TASK DETAILS
Only the lines from the top of the data through the line containing "3. [Dihydrolipoyllysine-residue acetyltransferase]" should be duplicated, exactly as they appear.

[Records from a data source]
# Pyruvate metabolism - Acinetobacter haemolyticus
KEGG pathway ahl00620
Organism: Acinetobacter haemolyticus (Prokaryotes > Bacteria > other Gammaproteobacteria > Acinetobacter)
Class: Metabolism > Carbohydrate metabolism

## Pyruvate oxidation, pyruvate => acetyl-CoA (module M00307, complete in this genome)
1. Pyruvate + Thiamin diphosphate => 2-(alpha-Hydroxyethyl)thiamine diphosphate. Pyruvate + Thiamin diphosphate <=> 2-(alpha-Hydroxyethyl)thiamine diphosphate + CO2 (R00014, EC 1.2.4.1). Catalysed by pyruvate dehydrogenase E1 component: AHTJS_00755.
2. 2-(alpha-Hydroxyethyl)thiamine diphosphate + Enzyme N6-(lipoyl)lysine <=> [Dihydrolipoyllysine-residue acetyltransferase] S-acetyldihydrolipoyllysine + Thiamin diphosphate (R03270, EC 1.2.4.1). Catalysed by pyruvate dehydrogenase E1 component: AHTJS_00755.
3. [Dihydrolipoyllysine-residue acetyltransferase] S-acetyldihydrolipoyllysine <=> Acetyl-CoA + Enzyme N6-(dihydrolipoyl)lysine. Acetyl-CoA + Enzyme N6-(dihydrolipoyl)lysine <=> CoA + [Dihydrolipoyllysine-residue acetyltransferase] S-acetyldihydrolipoyllysine (R02569, EC 2.3.1.12). Catalysed by pyruvate dehydrogenase E2 component (dihydrolipoyllysine-residue acetyltransferase): AHTJS_00760.
  Alternative to steps 1-3: Pyruvate => Acetyl-CoA. Pyruvate + CoA + NAD+ <=> Acetyl-CoA + CO2 + NADH + H+ (R00209, EC 1.2.1.104). Catalysed by pyruvate dehydrogenase E1 component: AHTJS_00755; dihydrolipoyl dehydrogenase: AHTJS_04040; pyruvate dehydrogenase E2 component (dihydrolipoyllysine-residue acetyltransferase): AHTJS_00760.
4. Enzyme N6-(dihydrolipoyl)lysine <=> Enzyme N6-(lipoyl)lysine. Enzyme N6-(dihydrolipoyl)lysine + NAD+ <=> Enzyme N6-(lipoyl)lysine + NADH + H+ (R07618, EC 1.8.1.4). Catalysed by dihydrolipoyl dehydrogenase: AHTJS_04040.

## Phosphate acetyltransferase-acetate kinase pathway, acetyl-CoA => acetate (module M00579, complete in this genome)
1. Acetyl-CoA <=> Acetyl phosphate. Acetyl-CoA + Orthophosphate <=> CoA + Acetyl phosphate (R00230, EC 2.3.1.8). Catalysed by phosphate acetyltransferase: AHTJS_02520.
2. Acetyl phosphate <=> Acetate. ATP + Acetate <=> ADP + Acetyl phosphate (R00315, EC 2.7.2.1). Catalysed by acetate kinase: AHTJS_02525.

## CAM (Crassulacean acid metabolism), dark (module M00168, complete in this genome)
1. Phosphoenolpyruvate + CO2 => Oxaloacetate. Orthophosphate + Oxaloacetate <=> H2O + Phosphoenolpyruvate + CO2 (R00345, EC 4.1.1.31). Catalysed by phosphoenolpyruvate carboxylase: AHTJS_00180.
2. Oxaloacetate <=> (S)-Malate. (S)-Malate + NAD+ <=> Oxaloacetate + NADH + H+ (R00342, EC 1.1.1.37). Catalysed by malate dehydrogenase: AHTJS_14070.

## Further reactions
  (S)-Malate <=> Pyruvate + CO2. (S)-Malate + NADP+ <=> Pyruvate + CO2 + NADPH + H+ (R00216, EC 1.1.1.40). Catalysed by malate dehydrogenase (oxaloacetate-decarboxylating)(NADP+): AHTJS_10105.
  Pyruvate <=> Phosphoenolpyruvate. ATP + Pyruvate + H2O <=> AMP + Phosphoenolpyruvate + Orthophosphate (R00199, EC 2.7.9.2). Catalysed by pyruvate, water dikinase: AHTJS_09790.
  Acetate <=> Acetyl adenylate. ATP + Acetate <=> Diphosphate + Acetyl adenylate (R00316, EC 6.2.1.1). Catalysed by acetyl-CoA synthetase: AHTJS_16240, AHTJS_00850.
  Acetyl adenylate <=> Acetyl-CoA. Acetyl adenylate + CoA <=> AMP + Acetyl-CoA (R00236, EC 6.2.1.1). Catalysed by acetyl-CoA synthetase: AHTJS_16240, AHTJS_00850.
  Acetyl-CoA => Acetoacetyl-CoA. 2 Acetyl-CoA <=> CoA + Acetoacetyl-CoA (R00238, EC 2.3.1.9). Catalysed by acetyl-CoA C-acetyltransferase: AHTJS_03265, AHTJS_07930, AHTJS_06795, AHTJS_03195.
  Acetyl-CoA => (S)-Malate. (S)-Malate + CoA <=> Acetyl-CoA + H2O + Glyoxylate (R00472, EC 2.3.3.9). Catalysed by malate synthase: AHTJS_08560.
  (S)-Malate <=> Pyruvate. (S)-Malate + NAD+ <=> Pyruvate + CO2 + NADH + H+ (R00214, EC 1.1.1.38). Catalysed by malate dehydrogenase (oxaloacetate-decarboxylating): AHTJS_11675.
  Acetate <=> Acetyl-CoA. Succinyl-CoA + Acetate <=> Acetyl-CoA + Succinate (R10343, EC 2.8.3.18). Catalysed by succinyl-CoA:acetate CoA-transferase: AHTJS_01130.
  Acetyl-CoA => Malonyl-CoA. ATP + Acetyl-CoA + HCO3- <=> ADP + Orthophosphate + Malonyl-CoA (R00742, EC 6.4.1.2). Catalysed by acetyl-CoA carboxylase, biotin carboxylase subunit: AHTJS_07200; acetyl-CoA carboxylase carboxyl transferase subunit alpha: AHTJS_13045; acetyl-CoA carboxylase carboxyl transferase subunit beta: AHTJS_03115; acetyl-CoA carboxylase biotin carboxyl carrier protein: AHTJS_07205; acetyl-CoA/propionyl-CoA/long-chain acyl-CoA carboxylase, biotin carboxylase, biotin carboxyl carrier protein: AHTJS_06490.
  Acetyl-CoA => alpha-Isopropylmalate. alpha-Isopropylmalate + CoA <=> Acetyl-CoA + 3-Methyl-2-oxobutanoic acid + H2O (R01213, EC 2.3.3.13). Catalysed by 2-isopropylmalate synthase: AHTJS_02450.
  Oxaloacetate <=> Phosphoenolpyruvate. GTP + Oxaloacetate <=> GDP + Phosphoenolpyruvate + CO2 (R00431, EC 4.1.1.32). Catalysed by phosphoenolpyruvate carboxykinase (GTP): AHTJS_11470.
  Oxaloacetate <=> Phosphoenolpyruvate. ITP + Oxaloacetate <=> IDP + Phosphoenolpyruvate + CO2 (R00726, EC 4.1.1.32). Catalysed by phosphoenolpyruvate carboxykinase (GTP): AHTJS_11470.
  (S)-Malate <=> Fumarate. (S)-Malate <=> Fumarate + H2O (R01082, EC 4.2.1.2). Catalysed by fumarate hydratase, class I: AHTJS_02500; fumarate hydratase, class II: AHTJS_07345.
  (S)-Malate <=> Oxaloacetate. (S)-Malate + FAD <=> Oxaloacetate + FADH2 (R01257, EC 1.1.5.4). Catalysed by malate dehydrogenase (quinone): AHTJS_12680.
  Ethanol <=> Acetaldehyde. Ethanol + NADP+ <=> Acetaldehyde + NADPH + H+ (R00746, EC 1.1.1.2). Catalysed by alcohol/geraniol dehydrogenase (NADP+): AHTJS_00245.
  Acetaldehyde <=> Acetate. Acetaldehyde + NADP+ + H2O <=> Acetate + NADPH + H+ (R00711, EC 1.2.1.-). Catalysed by aldehyde dehydrogenase: AHTJS_11735.
  Ethanol <=> Acetaldehyde. Ethanol + NAD+ <=> Acetaldehyde + NADH + H+ (R00754, EC 1.1.1.1). Catalysed by alcohol dehydrogenase: AHTJS_07150, AHTJS_03930; S-(hydroxymethyl)glutathione dehydrogenase / alcohol dehydrogenase: AHTJS_13725; alcohol dehydrogenase: AHTJS_11725.
  (R)-S-Lactoylglutathione => (R)-Lactate. (R)-S-Lactoylglutathione + H2O <=> Glutathione + (R)-Lactate (R01736, EC 3.1.2.6). Catalysed by hydroxyacylglutathione hydrolase: AHTJS_10075, AHTJS_14565.
  Methylglyoxal => (R)-Lactate. (R)-Lactate <=> Methylglyoxal + H2O (R09796, EC 4.2.1.130). Catalysed by D-lactate dehydratase / protein deglycase: AHTJS_08160.
  (R)-S-Lactoylglutathione <=> Methylglyoxal. (R)-S-Lactoylglutathione <=> Glutathione + Methylglyoxal (R02530, EC 4.4.1.5). Catalysed by lactoylglutathione lyase: AHTJS_05605.

## Other genes on the map
  AHTJS_05350: bifunctional glyoxylate/hydroxypyruvate reductase B [K00090; EC 1.1.1.79, 1.1.1.81, 1.1.1.215]

## Modules complete in this genome
  Phosphate acetyltransferase-acetate kinase pathway, acetyl-CoA => acetate (M00579)
  CAM (Crassulacean acid metabolism), dark (M00168)
  Pyruvate oxidation, pyruvate => acetyl-CoA (M00307)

FINISHED EXERCISE
# Pyruvate metabolism - Acinetobacter haemolyticus
KEGG pathway ahl00620
Organism: Acinetobacter haemolyticus (Prokaryotes > Bacteria > other Gammaproteobacteria > Acinetobacter)
Class: Metabolism > Carbohydrate metabolism

## Pyruvate oxidation, pyruvate => acetyl-CoA (module M00307, complete in this genome)
1. Pyruvate + Thiamin diphosphate => 2-(alpha-Hydroxyethyl)thiamine diphosphate. Pyruvate + Thiamin diphosphate <=> 2-(alpha-Hydroxyethyl)thiamine diphosphate + CO2 (R00014, EC 1.2.4.1). Catalysed by pyruvate dehydrogenase E1 component: AHTJS_00755.
2. 2-(alpha-Hydroxyethyl)thiamine diphosphate + Enzyme N6-(lipoyl)lysine <=> [Dihydrolipoyllysine-residue acetyltransferase] S-acetyldihydrolipoyllysine + Thiamin diphosphate (R03270, EC 1.2.4.1). Catalysed by pyruvate dehydrogenase E1 component: AHTJS_00755.
3. [Dihydrolipoyllysine-residue acetyltransferase] S-acetyldihydrolipoyllysine <=> Acetyl-CoA + Enzyme N6-(dihydrolipoyl)lysine. Acetyl-CoA + Enzyme N6-(dihydrolipoyl)lysine <=> CoA + [Dihydrolipoyllysine-residue acetyltransferase] S-acetyldihydrolipoyllysine (R02569, EC 2.3.1.12). Catalysed by pyruvate dehydrogenase E2 component (dihydrolipoyllysine-residue acetyltransferase): AHTJS_00760.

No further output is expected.